Israel resumed its air strikes in the Gaza Strip on Wednesday a day after holding its fire in deference to an Egyptian-proposed cease-fire deal that failed to get accepted by Hamas.
The house of top Hamas official Mahmoud al-Zahar was bombed and destroyed by the Israeli Air Force, in the first
The IDF said on Wednesday it had sent out warning messages to residents in the northern Gaza Strip to evacuate their homes ahead of renewed attacks.
Palestinian officials said residents in two Gaza City neighborhoods had received the warnings but Gaza Interior Ministry told people not to heed the Israeli messages and dismissed them as psychological warfare.
Gaza terrorists kept up rocket salvoes into Israel, firing more than 150 rockets at Israel since Tuesday, when the truce was to begin.

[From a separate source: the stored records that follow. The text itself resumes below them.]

KBase model GCF_000010585.1: Glyoxylate and dicarboxylate metabolism
Organism: Macrococcoides caseolyticum JCSC5402
8 reactions and 7 genes.
The model file names no subsystems; reactions are grouped by the subsystem or pathway that their identifiers have in BiGG, VMH, KEGG or MetaCyc.

1. (R)-Glycerate:NAD+ oxidoreductase, EC 1.1.1.60
   NAD + Glycerate <=> NADH + H+ + Tartronate semialdehyde  (cytosol)
   Genes: MCCL_RS00920

2. (R)-Glycerate:NADP+ oxidoreductase, EC 1.1.1.60
   NADP + Glycerate <=> NADPH + H+ + Tartronate semialdehyde  (cytosol)
   Genes: MCCL_RS00920

3. hydrogen-peroxide:hydrogen-peroxide oxidoreductase, EC 1.11.1.21, 1.11.1.6
   2 H2O2 => 2 H2O + O2  (cytosol)
   Genes: MCCL_RS00425 and MCCL_RS00295

4. Formate:NAD+ oxidoreductase, EC 1.17.1.9, 1.2.1.2
   NAD + Formate => NADH + CO2  (cytosol)
   Genes: MCCL_RS03910 or MCCL_RS00700

5. glycolaldehyde:NAD+ oxidoreductase, EC 1.2.1.21
   H2O + NAD + Glycolaldehyde => NADH + 2 H+ + Glycolate  (cytosol)

6. Glycolate:NADP+ oxidoreductase, EC 1.1.1.26, 1.1.1.79
   NADP + Glycolate <=> NADPH + Glyoxalate + H+  (cytosol)
   Genes: MCCL_RS00300

7. Glycolate:NAD+ oxidoreductase, EC 1.1.1.26, 1.1.1.29, 1.1.99.14
   NAD + Glycolate <=> NADH + Glyoxalate + H+  (cytosol)
   Genes: MCCL_RS00300

8. aldehyde dehydrogenase (glyoxylate, NAD)
   H2O + NAD + Glyoxalate <=> NADH + 2 H+ + Oxalate  (cytosol)
   Genes: MCCL_RS09315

Under the blueprint announced by Egypt - Gaza’s neighbor and whose military-backed government has been at odds with Islamist Hamas - a mutual “deescalation” was to have begun at 9 a.m. on Tuesday with hostilities ceasing within 12 hours.
Hamas’ armed wing, the Izz el-Deen al-Qassam Brigades, rejected the cease-fire deal and said its battle with Israel would “increase in ferocity and intensity”.

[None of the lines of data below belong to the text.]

57. L-lactate reversible transport via proton symport (periplasm)
   H+ [periplasm] + L-Lactate [periplasm] ⇌ H+ [cytosol] + L-Lactate [cytosol]
   Genes: WP_010120033.1

58. Melibiose transport in via antiport (periplasm)
   Melibiose [cytosol] + H+ [periplasm] → H+ [cytosol] + Melibiose [periplasm]
   Genes: WP_010119820.1

59. Manganese (Mn+2) transport in via proton symport (periplasm)
   H+ [periplasm] + Mn2+ [periplasm] → H+ [cytosol] + Mn2+ [cytosol]
   Genes: WP_010120991.1 or (WP_010119458.1 and WP_010119460.1 and WP_010119462.1)

60. Phosphatidate transport via ABC system (n-C16:0, periplasm)
   ATP [cytosol] + H2O [cytosol] + 1,2-dihexadecanoyl-sn-glycerol 3-phosphate [cytosol] → ADP [cytosol] + H+ [cytosol] + Phosphate [cytosol] + 1,2-dihexadecanoyl-sn-glycerol 3-phosphate [periplasm]
   Genes: WP_010121532.1

61. Phenylacetic acid transport via sodium symport MSF
   Sodium [periplasm] + Phenylacetic acid [periplasm] ⇌ Sodium [cytosol] + Phenylacetic acid [cytosol]

62. Phosphatidylethanolamine transport via ABC system (n-C12:0, periplasm)
   ATP [cytosol] + H2O [cytosol] + Phosphatidylethanolamine (didodecanoyl, n-C12:0) [cytosol] → ADP [cytosol] + H+ [cytosol] + Phosphate [cytosol] + Phosphatidylethanolamine (didodecanoyl, n-C12:0) [periplasm]
   Genes: WP_010121532.1 or WP_083827130.1

63. Phosphatidylethanolamine transport via ABC system (n-C14:0, periplasm)
   ATP [cytosol] + H2O [cytosol] + Phosphatidylethanolamine (ditetradecanoyl, n-C14:0) [cytosol] → ADP [cytosol] + H+ [cytosol] + Phosphate [cytosol] + Phosphatidylethanolamine (ditetradecanoyl, n-C14:0) [periplasm]
   Genes: WP_010121532.1

64. Phosphatidylethanolamine transport via ABC system (n-C14:1, periplasm)
   ATP [cytosol] + H2O [cytosol] + Phosphatidylethanolamine (ditetradec-7-enoyl, n-C14:1) [cytosol] → ADP [cytosol] + H+ [cytosol] + Phosphate [cytosol] + Phosphatidylethanolamine (ditetradec-7-enoyl, n-C14:1) [periplasm]
   Genes: WP_010121532.1

65. Phosphatidylethanolamine transport via ABC system (n-C16:0, periplasm)
   ATP [cytosol] + H2O [cytosol] + Phosphatidylethanolamine (dihexadecanoyl, n-C16:0) [cytosol] → ADP [cytosol] + H+ [cytosol] + Phosphate [cytosol] + Phosphatidylethanolamine (dihexadecanoyl, n-C16:0) [periplasm]
   Genes: WP_010121532.1 or WP_083827130.1

66. Phosphatidylethanolamine transport via ABC system (n-C16:1, periplasm)
   ATP [cytosol] + H2O [cytosol] + Phosphatidylethanolamine (dihexadec-9enoyl, n-C16:1) [cytosol] → ADP [cytosol] + H+ [cytosol] + Phosphate [cytosol] + Phosphatidylethanolamine (dihexadec-9enoyl, n-C16:1) [periplasm]
   Genes: WP_010121532.1 or WP_083827130.1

However, Moussa Abu Marzouk, a Hamas political official who was in Cairo, said the movement, which is seeking a deal that would ease the Egyptian and Israeli border restrictions throttling Gaza’s economy, had made no final decision on Cairo’s proposal.

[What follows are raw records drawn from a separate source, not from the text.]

Organism: Saccharum spontaneum
Source: MapMan bin assignment (PLAZA 5.0)

Genes assigned to this bin (16):
Sspon.06G0033750-1D, Sspon.02G0022030-2B, Sspon.02G0022030-1P, Sspon.07G0028050-1B, Sspon.06G0006170-2B, Sspon.07G0036240-1D, Sspon.02G0022030-4D, Sspon.02G0022030-1A, Sspon.02G0022030-3C, Sspon.08G0010550-2B, Sspon.01G0052060-1C, Sspon.06G0006170-1A, Sspon.06G0006140-2B, Sspon.07G0028050-2D, Sspon.01G0052060-1P, Sspon.06G0006140-1A

MapMan bin: RNA processing > messenger ribonucleoparticle (mRNP) export > TREX/THO mRNP trafficking complex > mRNA export adaptor activities > mRNA-binding adaptor (ALY/Tho4)
Identifier: 16.10.1.2.1
Parent terms: is a RNA processing > messenger ribonucleoparticle (mRNP) export > TREX/THO mRNP trafficking complex > mRNA export adaptor activities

Israel, citing the persistent salvoes, resumed attacks in Gaza six hours after implementation of the truce was to have begun. The military said it targeted at least 20 of Hamas’ hidden rocket launchers, tunnels and weapons storage facilities. Prime Minister Benjamin Netanyahu said in broadcast remarks late on Tuesday that Israel had no choice but to “expand and intensify” its campaign on Hamas, though he did not specifically mention the possibility of a ground incursion. "Hamas chose to continue the battle and it will pay a price for that decision," Netanyahu said, adding: "When there is no cease-fire, our answer is fire.''
The Israeli Security Cabinet which met into the early hours of Wednesday had discussed a limited ground operation, an Israeli official was quoted by the 'Reuters' news agency as saying.
One Israeli was killed in an attack. Dror Hanin, 37, succumbed to his wounds on Tuesday after being hit by Gaza mortar fire near the Erez Crossing, marking Israel's first fatality during Operation Protective Edge. Hanin was a civilian who had come to bring food and drinks to soldiers serving on the Gaza border.
Israel’s Iron Dome anti-missile system intercepted 20 of the Hamas projectiles, including two over the Tel Aviv area, and the rest caused no damage or casualties.
Israel has mobilized tens of thousands of troops for a threatened invasion into the enclave, that is home to 1.8 million Palestinians, if the rocket volleys persisted.
Speaking in Vienna, US Secretary of State John Kerry supported Israel: “I cannot condemn strongly enough the actions of Hamas in so brazenly firing rockets, in multiple numbers, in the face of a goodwill effort (to secure) a cease-fire.”
Palestinian President Mahmoud Abbas, who reached an agreement with Hamas in April that led to the formation of a unity government last month, called for acceptance of the proposal, the official Palestinian news agency WAFA said.
Abbas was expected to arrive in Cairo on Wednesday for talks with President Abdel Fattah al-Sisi, the Palestinian leader’s spokesman said. The Arab League, at a meeting on Monday, also welcomed the cease-fire plan. Under the proposal announced by Egypt’s Foreign Ministry, high-level delegations from Israel and the Palestinian factions would hold separate talks in Cairo within 48 hours to consolidate the cease-fire with “confidence-building measures”.